Protective effects of morphine in peroxynitrite-induced apoptosis of primary rat neonatal astrocytes: potential involvement of G protein and phosphatidylinositol 3-kinase (PI3 kinase)

Abstract

Opiates, such as morphine, have been used extensively in the clinical management of pain due to their potent analgesic effect. Astrocytes, representing a major non-neuronal cell population in the CNS, contain opioid receptors that are actively involved in several brain functions. This study was designed to evaluate the effects by which morphine, a preferential mu-opioid receptor agonist, contributes to cytotoxicity of nitric oxide (NO) species, including NO and peroxynitrite (ONOO⁻), in primary rat neonatal astrocytes. Primary astrocytes isolated from the cerebral cortex of 1- to 2-day-old Sprague–Dawley rats were treated with morphine, naloxone, and 3-morpholinosydnonimine (SIN-1), a donor of peroxynitrite. Morphine significantly protected primary rat astrocytes from apoptosis mediated by sodium nitroprusside, an NO donor, and SIN-1 in a dose-dependent manner, whereas it did not in other types of cells including C6 glioma, RAW 264.7, and HL-60 cells. Moreover, naloxone antagonized the protective effects of morphine on SIN-1-induced apoptosis. Morphine also inhibited the nuclear condensation and fragmentation of SIN-1-treated cells that was antagonized by naloxone pretreatment.

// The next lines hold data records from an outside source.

MNXR116844: RXN-11306.c

Reaction: serinol phosphate (MNXM12933) + H2O (WATER) = serinol (MNXM21729) + phosphate (MNXM9)
Mass and charge balanced.
Compounds:
- serinol phosphate (MNXM12933; metacycM:CPD-12266), C3H9NO5P, charge -1, SMILES [NH3+]C(CO)COP(=O)([O-])[O-]
- H2O (WATER; mnx:WATER), H2O, charge 0, SMILES [H]O[H]
- serinol (MNXM21729; chebi:194490), C3H10NO2, charge 1, SMILES [NH3+]C(CO)CO
- phosphate (MNXM9; chebi:43474), HO4P, charge -2, SMILES [H]OP(=O)([O-])[O-]
EC numbers: 3.1.3; 3.1.3.-

The same reaction in each source database:
- MetaCyc RXN-11306: serinol phosphate + H2O => serinol + phosphate
- ModelSEED rxn21622 (RXN-11306.c): H2O + serinol phosphate = Phosphate + 2-amino-1,3-propanediol
2-(4-morpholinoanilino)-6-cyclohexylaminopurine
Mus musculus, Comparative Toxicogenomics Database, MeSH C484369

Effects on cell and tissue processes:
- 2-(4-morpholinoanilino)-6-cyclohexylaminopurine inhibits the reaction [Vinorelbine affects polar body extrusion after meiotic divisions], in Oocytes (PMID 38851359)
oxalate degradation IV

Source: MetaCyc pathway diagram

Identifier: PWY-6697

Processes:
1. oxalate + O2 + 2 H+ => hydrogen peroxide + 2 CO2
   catalysed by: germin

The protective role of morphine in SIN-1-induced apoptosis was dependent on an intracellular antioxidant system such as GSH. Furthermore, the effects of morphine on SIN-1-induced cytotoxicity were prohibited by pretreatment with the G_i protein inhibitor, pertussis toxin, and the phosphatidylinositol 3-kinase (PI3 kinase) inhibitors, wortmannin and LY294002. Taken together, these results suggest that morphine may protect primary rat astrocytes from apoptosis by NO species via the signaling cascades that involve both G protein and PI3 kinase.

Introduction

¹Morphine and endogenous opioid ligands are implicated in diverse functions, from development to immune modulation in the central and peripheral nervous system [1], [2]. These functions are mediated mostly via specific opioid receptors, uniquely localized in different regions and types of brain cells of which there are three major types, namely mu, delta, and kappa [3]. These receptors are coupled with Bordetella pertussis toxin-sensitive G proteins, which also modulate adenylyl cyclase, the voltage-gated Ca²⁺ channel, and K⁺ conductance [4]. Opiates also modulate the viability of neuronal and glial cells via an opioid receptor-mediated mechanism [5]. Mechanisms underlying an effect of opioid on CNS are known to be mediated via immune mediators, such as cytokines, beta-chemokines, reactive oxygen intermediates (ROI), and NO, which are produced by activated glial cells including microglia and astrocytes.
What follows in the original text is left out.